Seite:Die Gartenlaube (1891) 332.jpg

aus Wikisource, der freien Quellensammlung
Fertig. Dieser Text wurde zweimal anhand der Quelle korrekturgelesen. Die Schreibweise folgt dem Originaltext.
Verschiedene: Die Gartenlaube (1891)

Das Thonquetschen.

So hat denn die Stadt Bürgel seit Jahrhunderten weit über die engeren Grenzen Thüringens hinaus die Haushaltungen mit ihren Schöpfungen versehen und thut dies noch heute; auf allen Märkten sind die Bürgeler Töpferweiber wohlbekannte Erscheinungen.

Da Bürgel noch keine Eisenbahnverbindung besitzt, so werden die Waren zum größten Theil mittels Wagen im Lande herumgefahren, und nur größere Lieferanten befördern dieselben, wenn es sich um einen Versand in weitere Entfernungen handelt, zur Bahnverladung nach Jena.
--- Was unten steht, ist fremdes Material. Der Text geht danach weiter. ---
- Cyclosporine inhibits the reaction [arsenite affects regulation of mitochondrial membrane potential], in Myoblasts, Cell Line, Mitochondria (PMID 35964836)
- Cyclosporine inhibits the reaction [arsenite results in increased release of cytochrome c from mitochondria], in Myoblasts, Mitochondria (PMID 35964836)
- Cyclosporine inhibits the reaction [Sulfasalazine results in increased response to oxidative stress], in Macrophages, Cell Line (PMID 12377949)
- Cyclosporine results in decreased urate metabolic process, in Plasma (PMID 27585667)
- [Cyclosporine results in decreased urate metabolic process] which results in increased abundance of Urea, in Plasma (PMID 27585667)
- ethyl 6-(N-(2-chloro-4-fluorophenyl)sulfamoyl)cyclohex-1-ene-1-carboxylate inhibits the reaction [Cyclosporine results in decreased urate metabolic process], in Plasma (PMID 27585667)
- ethyl 6-(N-(2-chloro-4-fluorophenyl)sulfamoyl)cyclohex-1-ene-1-carboxylate inhibits the reaction [[Cyclosporine results in decreased urate metabolic process] which results in increased abundance of Urea], in Plasma (PMID 27585667)
- TLR4 gene mutant form inhibits the reaction [Cyclosporine results in decreased urate metabolic process], in Plasma (PMID 27585667)
- TLR4 gene mutant form inhibits the reaction [[Cyclosporine results in decreased urate metabolic process] which results in increased abundance of Urea], in Plasma (PMID 27585667)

Es ist demnach natürlich, daß die neunundzwanzig Töpfereien von Bürgel bei weitem nicht den Erfolg haben, den sie haben könnten, da die theuren Fuhrlöhne, welche von den Töpfern bei dem Fortschaffen der fertigen Waren noch besonders bezahlt werden müssen, den Verdienst sehr erheblich vermindern.
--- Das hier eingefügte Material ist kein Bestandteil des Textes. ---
iECUMN_1333: Glycerophospholipid Metabolism (part 1 of 2)
Organism: Escherichia coli UMN026
246 reactions and 24 genes.

1. Acyl-(acyl carrier protein):phosphate acyltransferase (C12:0) (ACPPAT120)
   Dodecanoyl-ACP (n-C12:0ACP) + H+ + Phosphate -> Acyl carrier protein + Dodecanoly-phosphate (n-C12:0)  (cytosol)
   Genes: acpP and plsX

2. Acyl-phosphate:glycerol-3-phosphate acyltransferase (C12:0) (APG3PAT120)
   Dodecanoly-phosphate (n-C12:0) + Glycerol 3-phosphate -> 1-dodecanoyl-sn-glycerol 3-phosphate + H+ + Phosphate  (cytosol)
   Genes: plsY

3. 1-tetradecanoyl-sn-glycerol 3-phosphate O-acyltransferase (n-C12:0) (AGPAT120), EC 2.3.1.51
   1-dodecanoyl-sn-glycerol 3-phosphate + Dodecanoyl-ACP (n-C12:0ACP) -> Acyl carrier protein + 1,2-didodecanoyl-sn-glycerol 3-phosphate  (cytosol)
   Genes: plsC

4. CDP-diacylglycerol synthetase (n-C12:0) (DASYN120), EC 2.7.7.41
   CTP + H+ + 1,2-didodecanoyl-sn-glycerol 3-phosphate -> CDP-1,2-didodecanoylglycerol + Diphosphate  (cytosol)
   Genes: cdsA

5. CDP-Diacylglycerol pyrophostatase (n-C12:0) (CDAPPA120), EC 3.6.1.26
   CDP-1,2-didodecanoylglycerol + H2O -> CMP + 2 H+ + 1,2-didodecanoyl-sn-glycerol 3-phosphate  (cytosol)
   Genes: cdh

6. Phosphatidate phosphatase (n-C12:0) (PAPA120)
   H2O + 1,2-didodecanoyl-sn-glycerol 3-phosphate -> 1,2-Diacyl-sn-glycerol (didodecanoyl, n-C12:0) + Phosphate  (cytosol)
   Genes: pgpB

7. Diacylglycerol kinase (n-C12:0) (DAGK120)
   1,2-Diacyl-sn-glycerol (didodecanoyl, n-C12:0) + ATP -> ADP + H+ + 1,2-didodecanoyl-sn-glycerol 3-phosphate  (cytosol)
   Genes: dgkA

8. Phosphatidylglycerol synthase (n-C12:0) (PGSA120), EC 2.7.8.5
   CDP-1,2-didodecanoylglycerol + Glycerol 3-phosphate -> CMP + H+ + Phosphatidylglycerophosphate (didodecanoyl, n-C12:0)  (cytosol)
   Genes: pgsA

9. Phosphatidylglycerol phosphate phosphatase (n-C14:0) (PGPP120), EC 3.1.3.27
   H2O + Phosphatidylglycerophosphate (didodecanoyl, n-C12:0) -> Phosphatidylglycerol (didodecanoyl, n-C12:0) + Phosphate  (cytosol)
   Genes: pgpB or pgpA

10. Lysophospholipase L2 (acyltransferase, 2-acyl-glycerophosphoethanolamine, n-C12:0) (LPLIPAL2ATE120)
   2-Acyl-sn-glycero-3-phosphoethanolamine (n-C12:0) + Phosphatidylglycerol (didodecanoyl, n-C12:0) -> Acyl phosphatidylglycerol (n-C12:0) + Sn-Glycero-3-phosphoethanolamine  (cytosol)
   Genes: pldB

11. Glycerophosphodiester phosphodiesterase (Glycerophosphoethanolamine) (GPDDA2), EC 3.1.4.46, 3.1.4.2
   Sn-Glycero-3-phosphoethanolamine + H2O -> Ethanolamine + Glycerol 3-phosphate + H+  (cytosol)
   Genes: ugpQ

12. Acyl-phosphate:glycerol-3-phosphate acyltransferase (C14:0) (APG3PAT140)
   Glycerol 3-phosphate + Tetradecanoyl-phosphate (n-C14:0) -> 1-tetradecanoyl-sn-glycerol 3-phosphate + H+ + Phosphate  (cytosol)
   Genes: plsY

13. 1-tetradecanoyl-sn-glycerol 3-phosphate O-acyltransferase (n-C14:0) (AGPAT140), EC 2.3.1.51
   1-tetradecanoyl-sn-glycerol 3-phosphate + Myristoyl-ACP (n-C14:0ACP) -> Acyl carrier protein + 1,2-ditetradecanoyl-sn-glycerol 3-phosphate  (cytosol)
   Genes: plsC

14. CDP-diacylglycerol synthetase (n-C14:0) (DASYN140), EC 2.7.7.41
   CTP + H+ + 1,2-ditetradecanoyl-sn-glycerol 3-phosphate -> CDP-1,2-ditetradecanoylglycerol + Diphosphate  (cytosol)
   Genes: cdsA

15. CDP-Diacylglycerol pyrophostatase (n-C14:0) (CDAPPA140), EC 3.6.1.26
   CDP-1,2-ditetradecanoylglycerol + H2O -> CMP + 2 H+ + 1,2-ditetradecanoyl-sn-glycerol 3-phosphate  (cytosol)
   Genes: cdh

16. Phosphatidate phosphatase (n-C14:0) (PAPA140)
   H2O + 1,2-ditetradecanoyl-sn-glycerol 3-phosphate -> 1,2-Diacyl-sn-glycerol (ditetradecanoyl, n-C14:0) + Phosphate  (cytosol)
   Genes: pgpB

17. Diacylglycerol kinase (n-C14:0) (DAGK140)
   1,2-Diacyl-sn-glycerol (ditetradecanoyl, n-C14:0) + ATP -> ADP + H+ + 1,2-ditetradecanoyl-sn-glycerol 3-phosphate  (cytosol)
   Genes: dgkA

18. Phosphatidylglycerol synthase (n-C14:0) (PGSA140)
   CDP-1,2-ditetradecanoylglycerol + Glycerol 3-phosphate -> CMP + H+ + Phosphatidylglycerophosphate (ditetradecanoyl, n-C14:0)  (cytosol)
   Genes: pgsA

19. Phosphatidylglycerol phosphate phosphatase (n-C14:0) (PGPP140)
   H2O + Phosphatidylglycerophosphate (ditetradecanoyl, n-C14:0) -> Phosphatidylglycerol (ditetradecanoyl, n-C14:0) + Phosphate  (cytosol)
   Genes: pgpB or pgpA

20. Lysophospholipase L2 (acyltransferase, 2-acyl-glycerophosphoethanolamine, n-C14:0) (LPLIPAL2ATE140)
   2-Acyl-sn-glycero-3-phosphoethanolamine (n-C14:0) + Phosphatidylglycerol (ditetradecanoyl, n-C14:0) -> Acyl phosphatidylglycerol (n-C14:0) + Sn-Glycero-3-phosphoethanolamine  (cytosol)
   Genes: pldB

21. Lysophospholipase L2 (acyltransferase, 2-acyl-glycerophosphoglycerol, n-C14:0) (LPLIPAL2ATG140)
   2-Acyl-sn-glycero-3-phosphoglycerol (n-C14:0) + Phosphatidylglycerol (ditetradecanoyl, n-C14:0) -> Acyl phosphatidylglycerol (n-C14:0) + Glycerophosphoglycerol  (cytosol)
   Genes: pldB

22. Glycerophosphodiester phosphodiesterase (Glycerophosphoglycerol) (GPDDA4), EC 3.1.4.46
   Glycerophosphoglycerol + H2O -> Glycerol 3-phosphate + Glycerol + H+  (cytosol)
   Genes: ugpQ

23. Acyl-phosphate:glycerol-3-phosphate acyltransferase (C14:1) (APG3PAT141)
   Glycerol 3-phosphate + Tetradecanoyl-phosphate (n-C14:1) -> 1-tetradec-7-enoyl-sn-glycerol 3-phosphate + H+ + Phosphate  (cytosol)
   Genes: plsY

24. 1-tetradec-7-enoyl-sn-glycerol 3-phosphate O-acyltransferase (n-C14:1) (AGPAT141), EC 2.3.1.51
   1-tetradec-7-enoyl-sn-glycerol 3-phosphate + Cis-tetradec-7-enoyl-[acyl-carrier protein] (n-C14:1) -> Acyl carrier protein + 1,2-ditetradec-7-enoyl-sn-glycerol 3-phosphate  (cytosol)
   Genes: plsC

25. CDP-diacylglycerol synthetase (n-C14:1) (DASYN141), EC 2.7.7.41
   CTP + H+ + 1,2-ditetradec-7-enoyl-sn-glycerol 3-phosphate -> CDP-1,2-ditetradec-7-enoylglycerol + Diphosphate  (cytosol)
   Genes: cdsA

26. CDP-Diacylglycerol pyrophostatase (n-C14:1) (CDAPPA141), EC 3.6.1.26
   CDP-1,2-ditetradec-7-enoylglycerol + H2O -> CMP + 2 H+ + 1,2-ditetradec-7-enoyl-sn-glycerol 3-phosphate  (cytosol)
   Genes: cdh

27. Phosphatidate phosphatase (n-C14:1) (PAPA141)
   H2O + 1,2-ditetradec-7-enoyl-sn-glycerol 3-phosphate -> 1,2-Diacyl-sn-glycerol (ditetradec-7-enoyl, n-C14:1) + Phosphate  (cytosol)
   Genes: pgpB

28. Diacylglycerol kinase (n-C14:1) (DAGK141)
   1,2-Diacyl-sn-glycerol (ditetradec-7-enoyl, n-C14:1) + ATP -> ADP + H+ + 1,2-ditetradec-7-enoyl-sn-glycerol 3-phosphate  (cytosol)
   Genes: dgkA

29. Phosphatidylglycerol synthase (n-C14:1) (PGSA141)
   CDP-1,2-ditetradec-7-enoylglycerol + Glycerol 3-phosphate -> CMP + H+ + Phosphatidylglycerophosphate (ditetradec-7-enoyl, n-C14:1)  (cytosol)
   Genes: pgsA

Bis gegen, Ende der siebziger Jahre ist denn auch in Bürgel nur einfache, marktgängige Gebrauchsware mit gelber, brauner und blauer Glasur hergestellt worden; zu der genannten Zeit jedoch fing man auf Anregung des Bürgermeisters Hermann Schauer an, Versuche mit Herstellung schön geformter Vasen und Krüge zu machen, und der Großherzog von Sachsen-Weimar, Karl Alexander, welchem einige solche Stücke überreicht wurden, widmete auch sofort bei dem ihm eigenen Kunstsinn dieser Industrie lebhafte Aufmerksamkeit. Auch das großherzogliche Staatsministerium ergriff die Sache mit großem Eifer und sorgte dafür, daß den geschickten und zum Kunstgewerbe geeigneten Arbeitern eine Anzahl geschmackvoller Modelle von künstlerischem Gepräge zugänglich gemacht wurde. So geschah es, daß schon im Jahre 1880 die zur Ausstellung nach Halle gebrachten Geschirre durch ihre schönen Formen die allgemeine Aufmerksamkeit des Publikums auf sich lenkten; sie wurden mit Preisen ausgezeichnet und große Aufträge waren die weitere Folge.

Bei den Drehern.

Damit war denn der Uebergang zum Kunstgewerbe auf Grund einer vorhandenen, gut vorbereiteten Technik hergestellt, und es galt nun, fleißig fortzuarbeiten und das Erreichte weiter zu entwickeln. Mit staatlicher Unterstützung wurde unter Leitung des Professors Kugel eine Modellir- und Zeichenschule eingerichtet, welche von älteren und jüngeren Mitgliedern des Töpfergewerbes eifrig besucht wurde. Diese Schule ward dann später dem Rektor Neumärker übergeben, welcher sich der Heranbildung eines geschickten, für Formenschönheit empfänglichen Arbeiterpersonals bis auf den heutigen Tag befleißigt. Der Großherzog stellte

Empfohlene Zitierweise:
Verschiedene: Die Gartenlaube (1891).Leipzig: Ernst Keil, 1891, Seite 332. Digitale Volltext-Ausgabe bei Wikisource, URL: https://de.wikisource.org/w/index.php?title=Seite:Die_Gartenlaube_(1891)_332.jpg&oldid=- (Version vom 18.8.2023)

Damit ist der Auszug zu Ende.